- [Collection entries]
........

endothelial cell activation involved in immune response
Mus musculus, Gene Ontology annotations

A change in the morphology or behavior of an endothelial cell resulting from exposure to an activating factor such as a cellular or soluble ligand, leading to the initiation or perpetuation of an immune response.

Identifier: GO:0002264
Parent terms: is a cell activation involved in immune response; is a endothelial cell activation
Aspect: biological process
Evidence codes: IBA biological aspect of ancestor; IEA electronic annotation; ISO sequence orthology; ISS sequence or structural similarity

Genes annotated directly (1):
- Tcim (transcriptional and immune response regulator): involved in, ISS; IBA; IEA; ISO
CREB5 (cAMP responsive element binding protein 5)
Homo sapiens, ChEA3 tissue library, heart

Content: genes co-expressed with the factor in samples of this tissue

Co-expressed genes (300):
PPARGC1A, PLEKHG1, LRRFIP1, ZNF662, SORBS2, DAAM1, RAPGEF5, SGIP1, MICAL3, C3orf70, FCHSD2, LDLRAD4, RAPGEF2, ENPEP, STOX2, DRC8, DGKH, TRMT9B, FMNL3, LNX2, MEF2A, DPF3, RBM24, CARD8, PHLDB2,
RICTOR, DLG2, OPHN1, FAM124A, CNKSR3, NCKAP5, FRY, APOL4, RNF19A, MROH7, AKAP6, LCLAT1, AFAP1L1, DCLK2, ITSN2, ESRRG, DPY19L2, ZFP3, NR2C2, SOX7, TMEM71, ABHD18, LPP, SLK, TNNI3K,
KRABD2, LOXHD1, UBR1, STRN, PDE4D, DNAAF9, CLK4, JAK2, FAM81A, MGAT5, RNF115, PTPN21, NFIB, RNF144A, IL1RAPL1, SFMBT2, BMPR2, HECW2, SETDB2, TRAF6, ZNF248, RP11-119H12.4, ATE1, SFMBT1, MTUS1,
COL15A1, STK33, RASAL2, ZNF559, PAG1, FBXW7, ALS2, RP11-667M19.9, PDE8A, TUBE1, CACNA1C, NLRC3, TENT5A, S1PR1, ARPIN, RP11-455G16.1, ZNF333, PCDHB16, COL24A1, GLP1R, SMC5, MYOM1, AGO4, LATS1, GAS2L3,
CLEC2D, GARRE1, FILIP1, BCL6B, MPDZ, SCHIP1, USP28, DLC1, ANK2, ALPK3, COL21A1, ERC1, TBC1D8, KMT2E, ARHGEF7, GPAT3, CORIN, GAB1, CEP43, KIF21A, LNPEP, NFIA, CD47, ZNF704, POPDC1,
INPP4B, RNF150, IBA57, ZSCAN30, DPY19L2P1, RNPC3, C9orf72, PPP2R5C, SCN3B, SENP7, CLK1, COG5, DYRK1A, KLF12, ZEB2, ZNF562, VPS8, GARNL3, ABCC13, GPRIN3, CCDC83, GAS2, PPP1R3C, ZC3H11D, MXRA5,
ZMYM6, CPEB3, STRIP2, PDLIM5, SYCP2, CTD-2262B20.1, FBXL7, SPTBN1, HBEGF, EBF2, QKI, DDX60L, ARL11, MDM4, KBTBD2, ABI2, ZFYVE16, ARHGAP15, ICA1L, CDKL5, MFSD8, ZNF781, ABCC9, RHD, RP11-693N9.2,
TBC1D4, GPR52, LRRTM3, GUCY1A2, ATXN1, PHF10, FOLH1, PHC3, SAMD4A, EXOC6B, CNOT6L, CEP95, CEACAM1, MLLT10, EPM2AIP1, FSD1L, EMSY, TBX20, PRKAR1A, PEG3, KCNA4, OLFML2A, ARHGEF12, NKTR, MTRFR,
MARCHF6, NAPG, FUT1, OTUD1, RALGPS1, ZNF44, CALCRL, MITF, NPIPB4, FHIT, RP11-484D2.3, DPY19L1P1, RP11-415D17.1, RIPOR2, FRMD4B, BRD10, MTPAP, MYO18B, PCM1, PKDREJ, TDRD3, N4BP2L2, KATNAL1, IZUMO1, CEP83,
TUT4, ARMCX1, CPEB4, VPS36, YY1AP1, ITGA1, ITCH, THSD4, PURB, APOLD1, SLC27A6, TARS3, GTF2F2P1, RP11-849F2.7, COL6A6, CCDC102B, UBN2, ZNF780B, LRRC57, CRYBG3, MEP1B, DOP1A, ZC3H12C, DMD, DENND1B,
NRK, DENND5A, SOS2, PIK3R1, PIK3CA, DDX60, VEZF1, SCAF11, BCL11A, CACNB2, ZNF844, ZNF326, ZBTB43, MTUS2, PTPDC1, CCDC38, PSD3, LIN7A, TCF4, ZBTB25, STK3, SLC9C1, SLC25A40, PPP1R12B, ZNF407,
KTN1, HEATR5B, IGF1, NLGN1, TMEM170B, RPL7P49, ELF1, REL, CCDC144BP, ZNF26, C4BPB, PCDHB13, GTSF1, PHACTR1, ZNF233, MAP4K3, FCHO2, TLCD5, DRC3, MIDEAS, BTF3L4P4, USP4, JMJD1C, SSH2, L3MBTL4
# acid phosphatase activity

Organism: Pseudomonas aeruginosa PAO1
Source: Gene Ontology annotations
Aspect: molecular function
Evidence codes: IEA electronic annotation

Catalysis of the reaction: an orthophosphoric monoester + H2O = an alcohol + phosphate, with an acid pH optimum.

Genes annotated directly (1):
- PA0190 (acid phosphatase): enables, IEA

Identifier: GO:0003993
Parent terms: is a phosphatase activity
ZNF234 (zinc finger protein 234)
Homo sapiens, ChEA3 tissue library, endocrine glands

Content: genes co-expressed with the factor in samples of this tissue

Co-expressed genes (300):
ESCO1 AC006386.1 AC012005.1 FAM217B CCDC167 RTL8C RP11-10O17.1 AB019441.29 RNFT2 MYOZ3 ZNF708 STRA13 C9orf85 MRE11 MRPS14 DPY19L2P2 ZNF585A ZNF669 IMMP1L HAUS8 CTC-454I21.3 ZNF233 AC010886.2 NQO2 ZNF470
STMND1 AP1M1 RP3-449O17.1 GUSBP2 AIRIM RPL7AP30 IAPP USHBP1 HDAC4 PPHLN1 CATSPERH RPL10P1 RPL7AP8 RASL10B RP11-214O14.1 AP000936.1 AFG2A GAPDHP70 FLJ42102 ADAM29 TJAP1 RP11-353H3.1 AMDHD1 ATP1B4 TDRD3
KLHL7 DNAAF1 AC083899.1 ZNF215 NDUFAF3 FAXC NUDT6 USE1 CENPV SNX29P2 AC144530.1 CROCCP3 GAPDHP58 NWD1 KRTAP9-6 MTND6P22 RPS26P11 RPL23P11 ZNF519 SCAND2P PPP1R14A RP5-827C21.1 ZNF100 RP11-644F5.10 DNASE1L3
FTH1P12 GMEB1 SLC23A3 RPL10AP1 RPL18AP15 ZNF846 POM121L7P SYT9 ZNF343 FTH1P2 RP11-220D10.1 DBF4B HUNK HAUS3 RP11-25I15.1 BCLAF3 RP11-444E17.6 PRR19 LY9 CEACAM8 HNRNPA1P40 TIMM13 DYNLRB1 BCO2 AC063976.7
ZFPL1 DGLUCY L1TD1 TNIP3 PMCHL2 RPS4XP22 AC145141.1 CTD-2245F17.3 LSM8 RUNDC1 TMEM70 RP11-404O13.4 R3HDM4 ASB11 RP11-762I7.5 EFCAB3 FYB2 HMGN2P7 DMGDH ERCC1 ELOCP33 URGCP-MRPS24 AC110926.4 AC023491.2 OSTC
RP3-370M22.8 GTF2H3 RP1-278E11.3 A1BG HBZ CNKSR3 AC107983.4 RPL5P5 SLC47A2 NOS1 SPDYE3 GAPDHP65 AC018738.2 RP11-475C16.1 AC068137.13 COMMD3-BMI1 RPL29P19 TNFRSF9 RP11-209A2.1 DTWD2 TIMM17A CES3 NACA4P UBBP1 NKAPD1
TSGA13 CACNA1F MTRNR2L7 PSPH TMEM236 TFPT KB-1980E6.2 RAB26 SETDB2 GAPDHP1 MEI1 RP11-74M13.4 ALDH8A1 TTLL6 MSANTD1 RP11-571F15.3 AC138744.2 SOCS5P4 FAM216A ARHGAP42P4 DGUOK TAFA5 B3GNT4 DBF4 RNASEH2C
RP11-577N1.2 RP11-193H5.8 CYP3A4 RP11-142L4.3 CTC-260F20.3 FGF4 SLC5A10 RP5-972B16.2 C9orf78 NUDCD2 TUBBP1 CTD-2576F9.1 RP11-748H22.1 CABYR RP5-864K19.6 TUBB4AP1 KCNG4 ACSS2 NSUN5P2 NR1H4 ZNF99 ELP6 UMPS FAM186A MTCO1P14
DUXAP7 RDH5 ABI1 GOLGA6L22 RASSF9 NSUN4 ATG10 C17orf75 TMEM154 CACNB4 TUBB4A RP11-69M1.3 MED17 RP11-522B15.6 SNRNP35 MED31 CTD-2616J11.11 DPY19L1P1 MRPL30 ZNF225 HDHD5 RP11-606M12.1 MRPS17P1 RP11-745A24.2 SYNJ2BP-COX16
ZNF573 RSPH10B2 MICOS13 CTD-2179L22.1 ADPRS ETF1P2 MDS2 SLC38A9 LRRD1 RSPH10B NR5A2 ASB18 MTSS2 RPL7AP34 RNASE10 RP11-386I23.1 CSMD3 RP11-134G8.6 RALBP1 PRLHR RP1-40G4P.1 RP11-613M10.8 TPTE2P2 CDKN2D BORCS7-ASMT
RPSAP15 METTL8 ECSIT PA2G4P2 MYCBPAP EIF3M TAL1 LDLRAD3 TMEM67 OMD MTRNR2L6 RPL15P3 ACKR2 EIF4A1P10 ZNF284 NUDT1 AC073065.3 MTRNR2L4 CFAP74 ASB9 C2CD4A TXN2 HFE MRPL42 MEST
B4GALT3 LYSET KIAA2012 SRP9P1 CTSV HOGA1 TMEM220 GTF3C6 MROH8 RPS20P22 MRPL14 MRPL53 ARHGAP4 NUCLEOLINP1 MRPL54 TMSB15B AC016708.2 MTCO1P18 TACR2 RP11-503N18.5 WNT7A DNAJC24 EEF1A1P3 UTS2B EEF1E1
# activin receptor complex

Organism: Homo sapiens
Source: Gene Ontology annotations
Aspect: cellular component
Evidence codes: IBA biological aspect of ancestor; IDA direct assay

A protein complex that acts as an activin receptor. Heterodimeric activin receptors, comprising one Type I activin receptor and one Type II receptor polypeptide, and heterotrimeric receptors have been observed.

Genes annotated directly (3):
- ACVR1 (activin A receptor type 1): part of, IDA PMID:8242742
- ACVR1B (activin A receptor type 1B): part of, IDA PMID:12665502; IBA
- ACVR1C (activin A receptor type 1C): part of, IDA PMID:15531507; IBA

Genes annotated directly: part of, IBA (4):
ACVR2A ACVR2B TGFBR1 TGFBR2

Identifier: GO:0048179
Parent terms: is a plasma membrane signaling receptor complex; is a serine/threonine protein kinase complex
cilostazol pharmacodynamics pathway
Homo sapiens, Rat Genome Database Pathway Ontology annotations

The pathway of cilostazol-interaction and of the biochemical or physiological responses to drug. The drug is a selective inhibitor of phosphodiesterase type 3. The increase in cyclic AMP (cAMP) and subsequent increase in active protein kinase A (PKA) leads to inhibition of platelet aggregation. Genetic variations can cause differences in the response of the organism to the drug.

Identifier: PW:0002288
Parent terms: is a cilostazol drug pathway
Evidence codes: EXP inferred from experiment

Genes annotated directly (1):
- PDE4D (phosphodiesterase 4D): EXP from SMPDB
Organism: Homo sapiens
Source: ChEA3 tissue library, endocrine glands
Content: genes co-expressed with the factor in samples of this tissue

Co-expressed genes (300):
KLF17P2, MORN5, RAPGEF5, NLRP5, RCAN1, EPB41L3, SYT12, GCM2, PLCB1, STEAP3, POU2AF2, RAB15, SLC36A1, SYCP2L, LRRC61, CD59, ESRRG, TMED10P2, KIAA1549L, ZBED10P, PTH, LOC102723475, RP1-128M12.3, CASR, CD4,
CXCL16, PCDHAC2, GREM2, ALDH3B2, AC006994.3, CFAP95, TM4SF5, PTPN23, VDR, FBLN1, CRACD, IPMK, CGN, KIF13B, PDZD8, ARHGEF37, PTN, MGAT4A, BX842568.1, TDRKH, VMO1, ADGRG2, KLHDC7B, PPM1H, PCDHAC1,
SLC7A7, RNF217, SIX1, SLC6A1, BSPRY, CD109, GPR88, TNFRSF18, FRMPD4, CLEC2L, ACSL3, GLS, MBP, ATP6AP2, MICOS10-NBL1, PVALB, EPHA1, PLCL1, MCC, EMX1, TINF2, RP11-696F10.1, SPTB, CH507-210P18.3, ADAM23,
DHRS7, TNFSF10, GATA3, LRRC10B, PLA2G4A, MYO5A, GLTPD2, MAP7, TMEM61, FAM107B, CCDC86, KRT40, BUD13P1, RNF225, HSPA2, AC013461.1, CISD1, NUCB2, PGM5P4, TC2N, INPP1, ARHGAP44, MYBPC2, KCNJ13, PAX1,
SYK, RP11-651K21.1, FOXL2, UPK3A, PRLR, EFCAB14, MAFB, DCTN1, CLTRN, CLIC6, CHDH, SMKR1, KANSL1L, RD3L, ID2, HSPB8, SGK1, EPHA7, ATP1B1, NUCB1, RP11-1223D19.5, ERP29, OSGIN2, GAD1, TBC1D1,
RAB19, GPR160, STXBP5, ESPN, KRT39, RCBTB1, ROR2, RP11-407N17.3, SIGLEC5, RTN1, LRP10, RAB11FIP5, CADM4, CXCL10, EPOP, ANKRD34B, FAM25C, EI24, CFAP144, RP11-730A19.9, ZC4H2, DOP1B, SLC7A8, FILIP1L, MYO6,
GCNT1, ARF3, CAB39L, ISYNA1, AHCYL1, STT3A, KL, CDC50A, WWP1, PLA1A, DENND1C, ENDOD1, PRSS21, AP000322.53, CH507-396I9.3, IGFL3, IRX3, IL17RD, ENPEP, DCAF12L2, ANXA7, GPX2, S100A11, BX842568.2, EHF,
RAB17, FBP1, AC079325.6, DNAH11, PALLD, GUCY1B1, PACS1, ZNF664, DENND2D, SLC4A2, PTPRD, MAGEB17, LYNX1, EPN3, ABCG4, TPSP2, SLC17A5, GBP2, SEPTIN5, CFB, COBL, XXBAC-BPG116M5.17, ATP7B, FMO5, DSC2,
CTD-2547E10.3, EEIG1, SOCS2, OR56B4, HMGXB3, GMIP, FBXO2, AMOT, RP11-420K14.3, POU2F3, ZMYND15, RIMS3, CHRNA4, MSS51, RLN1, TAPBP, ROR1, SREBF2, RALB, YPEL2, C10orf71, TIGD4, IGFL1, LACC1, HMCES,
LYPD6B, MLLT6, H1-0, WI2-1896O14.1, TAB3, ACTN4, AC004004.2, LRFN5, TNIP1, EYA2, PRSS22, HDGFP1, HSFX1, RP11-712B9.5, NCKIPSD, GAREM2, HCG4P3, ARL6, HLA-A, WDTC1, STK38L, ATP5PBP5, SPOCK3, SPTBN2, ALG1L12P,
ACVR1B, DMRT3, MSX2, KIF5B, AC003682.17, DIRAS1, ENTREP2, GPR162, PDE4A, PAM, CTD-2331H12.5, B4GALNT3, ANO6, PLEKHB1, PIK3C2G, PGCKA1, OSTF1, PALM3, ITGAV, ETS2, TEAD2, PPME1, ABCG1, HMGA1P8, ZC3H13,
PTGES, CCDC160, SCRN1, UBE2CP2, NKAIN2, ACTN4P1, NDRG1, PHC1P1, TJP2, LRRFIP1, TMEM127, CTPS1, HOOK1, XXBAC-BPG248L24.10, TTC22, REXO2, ALCAM, RPS15AP36, PRKCG, CNTNAP5, DGKZP1, ACTR1B, PLEKHF1, RARRES2, RAB3GAP1

Transcription factor: DMRT2 (doublesex and mab-3 related transcription factor 2)
Organism: Homo sapiens
Source: DGIdb

Targets (4):
- ABCB1 (ATP binding cassette subfamily B member 1): PharmGKB
- IFNL3 (interferon lambda 3): PharmGKB
- IFNL4 (interferon lambda 4 (gene/pseudogene)): PharmGKB
- OPRM1 (opioid receptor mu 1): PharmGKB

Compound: highly active antiretroviral therapy (haart)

........

- [Work to complete] Where a line of the data contains the string "Source", include it in a count, and state that count alone.

- [Exercise solution] 4